“No! no!” protagonist Sam Porter Bridges and I cried out simultaneously mere moments after I chose, out of curiosity, to refuse the game’s opening mission for the second time. The game threatened to send Sam and me back to a quake-ridden ridge we’d only just finished crossing. And then came the swerve, where the game didn’t actually want me to do all that again. Eccentricities and fourth-wall breaks like this — and the game is flush with them — make it seem as though there is an omniscient narrator, this god-like presence who teases not just the characters, but the player as well.
And so began my Death Stranding 2: On the Beach journey.

Music stranding
The cinematic opening of the game (one that I’ve re-watched on YouTube an inordinate number of times just for the satisfying chills) had landscapes worthy of a nature documentary. Set to the song Minus Sixty-One by Woodkid, the tone of the game was established at the very beginning: Haunting and heartbreaking. I knew what I was in for. A familiar anxiety came over me. A special Death Stranding concoction of excitement and nerves.
On the Beach begins with a glimpse of the life Sam has built with Lou (formerly BB) in Mexico, a life of anonymity far from the UCA (in-game USA). After the events of the first game, there would likely be an investigation up north into the missing baby. As it turns out, there’s a home with pictures on the wall, a carpet, baby chair, toys littered on the floor; it would’ve been nice to have stayed in that cosy segment of the game for a little while longer. Alas, the game pushed me over the edge very quickly. And for a second, I felt this natural reluctance. I guess I had to go out there, make some deliveries, didn’t I?

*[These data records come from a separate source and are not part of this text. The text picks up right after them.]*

2,4-Dinitrophenol
Homo sapiens, Comparative Toxicogenomics Database, MeSH D019297

2,4-Dinitrophenol results in increased expression of mRNA alternative form:
- APAF1, SMN1 (PMID 17064354)

Interactions in context:
- 2,4-Dinitrophenol inhibits the reaction [Tetrachlorodibenzodioxin results in increased activity of CYP1A1 protein] (PMID 18493746)
- 2,4-Dinitrophenol inhibits the reaction [Tetrachlorodibenzodioxin results in increased activity of CYP1A2 protein] (PMID 18493746)
- 2,4-Dinitrophenol inhibits the reaction [GNRHR protein results in increased transport of deslorelin] (PMID 15212170)
- 2,4-Dinitrophenol inhibits the reaction [SLC16A1 protein results in increased uptake of Lactic Acid] (PMID 15804185)
- 2,4-Dinitrophenol inhibits the reaction [SLC5A6 protein results in increased transport of Biotin] (PMID 15561972)

Effects on cell and tissue processes:
- 2,4-Dinitrophenol results in decreased benzoate transport, in Caco-2 Cells (PMID 8140053)
- [2,4-Dinitrophenol results in decreased benzoate transport] which results in decreased transepithelial transport, in Caco-2 Cells (PMID 8140053)
- 2,4-Dinitrophenol results in increased cell death, in Neurons, Cell Line, Tumor (PMID 23868305)
- 2,4-Dinitrophenol results in decreased cell population proliferation, in Neuroglia, Cell Line, Tumor (PMID 19625624)
- 2,4-Dinitrophenol results in decreased energy homeostasis, in Colon, Epithelial Cells, Cell Line, Tumor (PMID 28450277)
- 2,4-Dinitrophenol results in decreased energy homeostasis, in HT29 Cells (PMID 28450277)
- 2,4-Dinitrophenol results in increased entry of bacterium into host cell, in Colon, Epithelial Cells, Cell Line, Tumor (PMID 28450277)
- 2,4-Dinitrophenol results in increased entry of bacterium into host cell, in HT29 Cells (PMID 28450277)
- MitoTEMPO inhibits the reaction [2,4-Dinitrophenol results in increased entry of bacterium into host cell], in Colon, Epithelial Cells, Cell Line, Tumor (PMID 28450277)
- NOD2 protein inhibits the reaction [2,4-Dinitrophenol results in increased entry of bacterium into host cell], in Colon, Epithelial Cells, Cell Line, Tumor (PMID 28450277)
- U 0126 inhibits the reaction [2,4-Dinitrophenol results in increased entry of bacterium into host cell], in Colon, Epithelial Cells, Cell Line, Tumor (PMID 28450277)
- 2,4-Dinitrophenol affects folic acid transport, in Retina, Cell Line, Tumor (PMID 18207340)
- [2,4-Dinitrophenol affects folic acid transport] which results in decreased uptake of Folic Acid, in Retina, Cell Line, Tumor (PMID 18207340)
- 2,4-Dinitrophenol results in increased positive regulation of autophagy, in Colon, Epithelial Cells, Cell Line, Tumor (PMID 28450277)
- NOD2 protein promotes the reaction [2,4-Dinitrophenol results in increased positive regulation of autophagy], in Colon, Epithelial Cells, Cell Line, Tumor (PMID 28450277)
- Sirolimus inhibits the reaction [2,4-Dinitrophenol results in increased positive regulation of autophagy], in Colon, Epithelial Cells, Cell Line, Tumor (PMID 28450277)
- [2,4-Dinitrophenol results in increased response to symbiotic bacterium] which results in increased positive regulation of ERK1 and ERK2 cascade, in Colon, Epithelial Cells, Cell Line, Tumor (PMID 28450277)
- MitoTEMPO inhibits the reaction [[2,4-Dinitrophenol results in increased response to symbiotic bacterium] which results in increased positive regulation of ERK1 and ERK2 cascade], in Colon, Epithelial Cells, Cell Line, Tumor (PMID 28450277)
- U 0126 inhibits the reaction [[2,4-Dinitrophenol results in increased response to symbiotic bacterium] which results in increased positive regulation of ERK1 and ERK2 cascade], in Colon, Epithelial Cells, Cell Line, Tumor (PMID 28450277)
- 2,4-Dinitrophenol results in increased positive regulation of phagocytosis, in Colon, Epithelial Cells, Cell Line, Tumor (PMID 28450277)
- U 0126 inhibits the reaction [2,4-Dinitrophenol results in increased positive regulation of phagocytosis], in Colon, Epithelial Cells, Cell Line, Tumor (PMID 28450277)
- 2,4-Dinitrophenol results in increased positive regulation of reactive oxygen species biosynthetic process, in Colon, Epithelial Cells, Cell Line, Tumor (PMID 28450277)
- [2,4-Dinitrophenol results in increased response to symbiotic bacterium] which results in increased positive regulation of reactive oxygen species biosynthetic process, in Colon, Epithelial Cells, Cell Line, Tumor (PMID 28450277)
- MitoTEMPO inhibits the reaction [[2,4-Dinitrophenol results in increased response to symbiotic bacterium] which results in increased positive regulation of reactive oxygen species biosynthetic process], in Colon, Epithelial Cells, Cell Line, Tumor (PMID 28450277)
- NOD2 protein inhibits the reaction [2,4-Dinitrophenol results in increased positive regulation of reactive oxygen species biosynthetic process], in Colon, Epithelial Cells, Cell Line, Tumor (PMID 28450277)
- 2,4-Dinitrophenol affects regulation of mitochondrial membrane potential, in HeLa Cells, Mitochondria (PMID 33422634)
- 2,4-Dinitrophenol results in increased response to symbiotic bacterium, in Colon, Epithelial Cells, Cell Line, Tumor (PMID 28450277)
- 2,4-Dinitrophenol results in increased response to symbiotic bacterium, in HT29 Cells (PMID 28450277)
- [2,4-Dinitrophenol results in increased response to symbiotic bacterium] which results in increased expression of NOD2 mRNA, in Colon, Epithelial Cells, Cell Line, Tumor (PMID 28450277)
- [2,4-Dinitrophenol results in increased response to symbiotic bacterium] which results in increased expression of NOD2 protein, in Colon, Epithelial Cells, Cell Line, Tumor (PMID 28450277)
- 2,4-Dinitrophenol results in increased transepithelial migration of symbiont in host, in Colon, Epithelial Cells, Cell Line, Tumor (PMID 28450277)
- NOD2 protein inhibits the reaction [2,4-Dinitrophenol results in increased transepithelial migration of symbiont in host], in Colon, Epithelial Cells, Cell Line, Tumor (PMID 28450277)
- 2,4-Dinitrophenol results in increased transepithelial transport, in Colon, Epithelial Cells, Cell Line, Tumor (PMID 28450277)
- [2,4-Dinitrophenol results in increased transepithelial transport] which results in increased transport of fluorescein isothiocyanate dextran, in Colon, Epithelial Cells, Cell Line, Tumor (PMID 28450277)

Mexico merely plays an introductory role in the game, its memory tarnished by what happens — Sam’s shelter is attacked by an invading cult led by, you guessed it, Higgs Monaghan from the first game. And Lou ends up becoming collateral damage. That’s just Chapter One incidentally. Before you know it, you find yourself in Australia, traumatised by the events in Mexico, unable to remember anything but the immense pain of having lost Lou forever. The grief made palpable by the devastating track Are You There? by Woodkid and you can’t help but wonder how it was possible to make the game darker than it already was. Fair warning: The song is a solid gut-punch, and it plays every time Sam goes into rest/sleep mode.
World stranding
The objective of the game takes on an expected trajectory: Connect all of Australia by bringing allies onto the chiral network. The traversal across continents happens through Plate Gates — portals that connect different parts of the world. This time, however, there’s an emotional reason as to why Sam is tied to the job, why he was the chosen porter to connect Australia. After all, he had a whole life going in Mexico, until…
Sam’s latest assignment was designed to keep him busy and working through his grief for Lou. So, I got busy, progressed through the main and sub-orders of the game and expressed myself aloud: “Shit! BTs!”, “Ooh! Ceramics!” and so on.

There were orders to deliver, main terminals to bring online to the network, preppers to connect and infrastructural projects to build — all of the stuff from Death Stranding but amplified, made bigger and better. The structures accessible to Sam this time included monorails that could be built using the usual materials (metals, ceramics, chiral crystals and such). My obsession with building roads returned in On the Beach and I thanked the Death Stranding gods for introducing mines across the map that could be activated to make gathering materials less… impossible.
In my experience, the quality of weapons usually improves as you level up in a videogame. In On the Beach, however, unlocking the arsenal isn’t based on the advancement of the game, but your connection with preppers. The variety of weapons reflect the increased level of action this time around. The camps are stronger, the cultists are more geared up and the boss fights are massive. Through it all, I stuck to my favourites — Rocket Boxes, BT hologrenades, the very handy shotgun and some others that will remain unnamed because the joy is in the acquisition of the weapons, and I wouldn’t want to spoil it for you.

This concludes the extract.